▶ [Task statement]
First find the line with "6. L,L-diaminopimelate =>" in the entries below, then set down exactly every line through the line with "enzyme: diaminopimelate decarboxylase, encoded", that line included.

┌────────

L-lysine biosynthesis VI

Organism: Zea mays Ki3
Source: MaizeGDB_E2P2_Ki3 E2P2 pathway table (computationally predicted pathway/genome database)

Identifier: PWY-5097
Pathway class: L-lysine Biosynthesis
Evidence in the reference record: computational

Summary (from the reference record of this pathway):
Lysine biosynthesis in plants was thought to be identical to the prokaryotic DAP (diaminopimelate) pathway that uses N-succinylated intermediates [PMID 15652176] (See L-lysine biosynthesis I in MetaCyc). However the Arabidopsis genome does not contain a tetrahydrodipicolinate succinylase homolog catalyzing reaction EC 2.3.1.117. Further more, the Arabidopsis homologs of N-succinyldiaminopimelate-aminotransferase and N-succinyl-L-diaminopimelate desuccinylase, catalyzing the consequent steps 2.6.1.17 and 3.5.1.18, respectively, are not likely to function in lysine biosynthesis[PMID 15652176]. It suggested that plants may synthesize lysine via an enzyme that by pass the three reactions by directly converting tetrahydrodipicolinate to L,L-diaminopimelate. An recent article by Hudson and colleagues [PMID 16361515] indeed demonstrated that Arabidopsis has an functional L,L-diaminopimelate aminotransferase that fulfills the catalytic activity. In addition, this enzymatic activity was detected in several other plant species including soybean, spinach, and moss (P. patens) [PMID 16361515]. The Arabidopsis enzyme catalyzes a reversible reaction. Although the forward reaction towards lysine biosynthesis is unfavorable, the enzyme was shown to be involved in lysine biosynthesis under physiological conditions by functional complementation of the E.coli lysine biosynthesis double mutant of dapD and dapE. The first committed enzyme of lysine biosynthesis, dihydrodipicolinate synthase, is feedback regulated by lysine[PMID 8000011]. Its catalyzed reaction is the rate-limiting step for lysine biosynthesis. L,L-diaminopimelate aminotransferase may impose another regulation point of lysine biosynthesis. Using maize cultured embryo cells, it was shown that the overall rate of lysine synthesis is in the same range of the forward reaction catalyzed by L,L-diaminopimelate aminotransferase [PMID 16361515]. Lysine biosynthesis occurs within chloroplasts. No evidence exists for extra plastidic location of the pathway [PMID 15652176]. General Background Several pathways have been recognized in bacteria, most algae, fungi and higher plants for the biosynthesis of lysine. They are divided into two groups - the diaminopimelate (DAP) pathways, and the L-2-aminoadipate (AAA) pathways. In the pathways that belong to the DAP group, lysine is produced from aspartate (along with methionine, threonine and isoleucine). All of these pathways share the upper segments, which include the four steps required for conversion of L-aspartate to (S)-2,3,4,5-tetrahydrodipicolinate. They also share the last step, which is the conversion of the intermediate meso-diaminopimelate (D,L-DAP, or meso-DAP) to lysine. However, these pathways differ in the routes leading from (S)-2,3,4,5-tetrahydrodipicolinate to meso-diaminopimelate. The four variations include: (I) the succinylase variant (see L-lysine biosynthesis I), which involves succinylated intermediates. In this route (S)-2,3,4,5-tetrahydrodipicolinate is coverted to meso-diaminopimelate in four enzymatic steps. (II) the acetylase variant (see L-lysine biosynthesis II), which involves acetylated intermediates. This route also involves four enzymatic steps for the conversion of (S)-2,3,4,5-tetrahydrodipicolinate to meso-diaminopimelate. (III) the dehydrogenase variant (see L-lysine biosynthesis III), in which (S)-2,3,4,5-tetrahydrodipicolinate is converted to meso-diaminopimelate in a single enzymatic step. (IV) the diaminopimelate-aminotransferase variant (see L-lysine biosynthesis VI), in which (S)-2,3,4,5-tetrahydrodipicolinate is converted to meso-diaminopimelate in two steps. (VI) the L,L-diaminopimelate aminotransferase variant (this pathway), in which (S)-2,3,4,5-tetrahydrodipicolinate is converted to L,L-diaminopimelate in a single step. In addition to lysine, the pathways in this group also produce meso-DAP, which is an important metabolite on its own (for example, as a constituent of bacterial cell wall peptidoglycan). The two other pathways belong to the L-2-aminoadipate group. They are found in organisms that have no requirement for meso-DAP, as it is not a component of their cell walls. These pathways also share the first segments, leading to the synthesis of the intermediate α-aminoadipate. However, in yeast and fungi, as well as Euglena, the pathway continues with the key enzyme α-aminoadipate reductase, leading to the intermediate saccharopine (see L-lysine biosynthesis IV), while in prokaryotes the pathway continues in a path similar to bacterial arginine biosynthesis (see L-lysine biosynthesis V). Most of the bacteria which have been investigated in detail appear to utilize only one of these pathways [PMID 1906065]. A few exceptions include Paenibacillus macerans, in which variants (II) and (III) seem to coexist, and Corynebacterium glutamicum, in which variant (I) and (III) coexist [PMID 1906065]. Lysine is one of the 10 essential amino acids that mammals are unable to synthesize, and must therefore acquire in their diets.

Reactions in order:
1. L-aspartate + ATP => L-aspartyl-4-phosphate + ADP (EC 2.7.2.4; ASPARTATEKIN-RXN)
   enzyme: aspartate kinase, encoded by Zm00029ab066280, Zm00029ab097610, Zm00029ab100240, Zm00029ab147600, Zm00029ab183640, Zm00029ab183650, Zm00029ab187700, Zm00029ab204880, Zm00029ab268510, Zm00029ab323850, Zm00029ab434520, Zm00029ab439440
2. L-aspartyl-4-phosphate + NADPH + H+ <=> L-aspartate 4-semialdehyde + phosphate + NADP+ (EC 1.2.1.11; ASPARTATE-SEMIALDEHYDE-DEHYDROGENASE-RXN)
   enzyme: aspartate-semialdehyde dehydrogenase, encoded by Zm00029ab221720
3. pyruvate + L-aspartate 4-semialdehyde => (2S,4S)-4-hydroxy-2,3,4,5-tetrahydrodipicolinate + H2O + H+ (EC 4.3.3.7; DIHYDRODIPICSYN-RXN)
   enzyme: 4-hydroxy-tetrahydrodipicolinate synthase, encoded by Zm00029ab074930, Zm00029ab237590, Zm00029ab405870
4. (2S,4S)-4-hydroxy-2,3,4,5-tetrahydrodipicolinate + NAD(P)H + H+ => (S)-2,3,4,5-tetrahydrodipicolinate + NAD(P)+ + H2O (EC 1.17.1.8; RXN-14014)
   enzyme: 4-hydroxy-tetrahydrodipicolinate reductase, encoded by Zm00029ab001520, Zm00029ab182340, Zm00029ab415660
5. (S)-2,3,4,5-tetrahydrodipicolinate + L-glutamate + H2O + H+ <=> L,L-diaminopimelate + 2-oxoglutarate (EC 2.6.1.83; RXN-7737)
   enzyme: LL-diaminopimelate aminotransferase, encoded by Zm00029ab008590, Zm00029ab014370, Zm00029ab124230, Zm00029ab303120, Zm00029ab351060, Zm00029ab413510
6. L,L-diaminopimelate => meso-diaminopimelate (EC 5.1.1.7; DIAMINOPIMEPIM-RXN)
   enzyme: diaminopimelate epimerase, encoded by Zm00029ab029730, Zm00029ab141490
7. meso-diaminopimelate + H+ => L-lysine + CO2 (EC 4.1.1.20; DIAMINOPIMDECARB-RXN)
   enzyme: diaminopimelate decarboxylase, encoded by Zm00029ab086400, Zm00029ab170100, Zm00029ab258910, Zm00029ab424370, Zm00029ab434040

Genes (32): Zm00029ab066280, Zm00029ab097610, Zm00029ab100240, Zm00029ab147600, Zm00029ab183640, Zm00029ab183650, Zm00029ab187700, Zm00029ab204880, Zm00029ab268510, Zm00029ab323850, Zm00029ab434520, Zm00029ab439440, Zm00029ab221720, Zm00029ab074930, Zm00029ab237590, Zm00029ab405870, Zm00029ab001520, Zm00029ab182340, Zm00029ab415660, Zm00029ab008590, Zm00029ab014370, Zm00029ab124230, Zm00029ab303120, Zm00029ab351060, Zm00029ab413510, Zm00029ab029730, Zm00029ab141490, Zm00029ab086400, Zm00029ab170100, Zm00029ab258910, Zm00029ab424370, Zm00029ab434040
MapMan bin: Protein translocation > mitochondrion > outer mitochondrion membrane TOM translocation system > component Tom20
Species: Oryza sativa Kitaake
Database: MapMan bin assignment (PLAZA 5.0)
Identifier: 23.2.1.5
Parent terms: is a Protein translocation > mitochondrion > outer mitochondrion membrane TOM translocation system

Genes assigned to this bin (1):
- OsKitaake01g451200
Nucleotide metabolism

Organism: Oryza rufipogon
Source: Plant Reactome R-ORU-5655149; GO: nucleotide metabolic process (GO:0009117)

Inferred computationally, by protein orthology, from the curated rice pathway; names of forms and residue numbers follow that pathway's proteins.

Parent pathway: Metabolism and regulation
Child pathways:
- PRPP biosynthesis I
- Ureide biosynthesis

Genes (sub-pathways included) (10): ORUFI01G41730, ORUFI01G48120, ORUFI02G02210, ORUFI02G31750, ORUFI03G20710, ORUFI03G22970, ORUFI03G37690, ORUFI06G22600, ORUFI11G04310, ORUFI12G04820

└────────

▶ [Finished task]
6. L,L-diaminopimelate => meso-diaminopimelate (EC 5.1.1.7; DIAMINOPIMEPIM-RXN)
   enzyme: diaminopimelate epimerase, encoded by Zm00029ab029730, Zm00029ab141490
7. meso-diaminopimelate + H+ => L-lysine + CO2 (EC 4.1.1.20; DIAMINOPIMDECARB-RXN)
   enzyme: diaminopimelate decarboxylase, encoded by Zm00029ab086400, Zm00029ab170100, Zm00029ab258910, Zm00029ab424370, Zm00029ab434040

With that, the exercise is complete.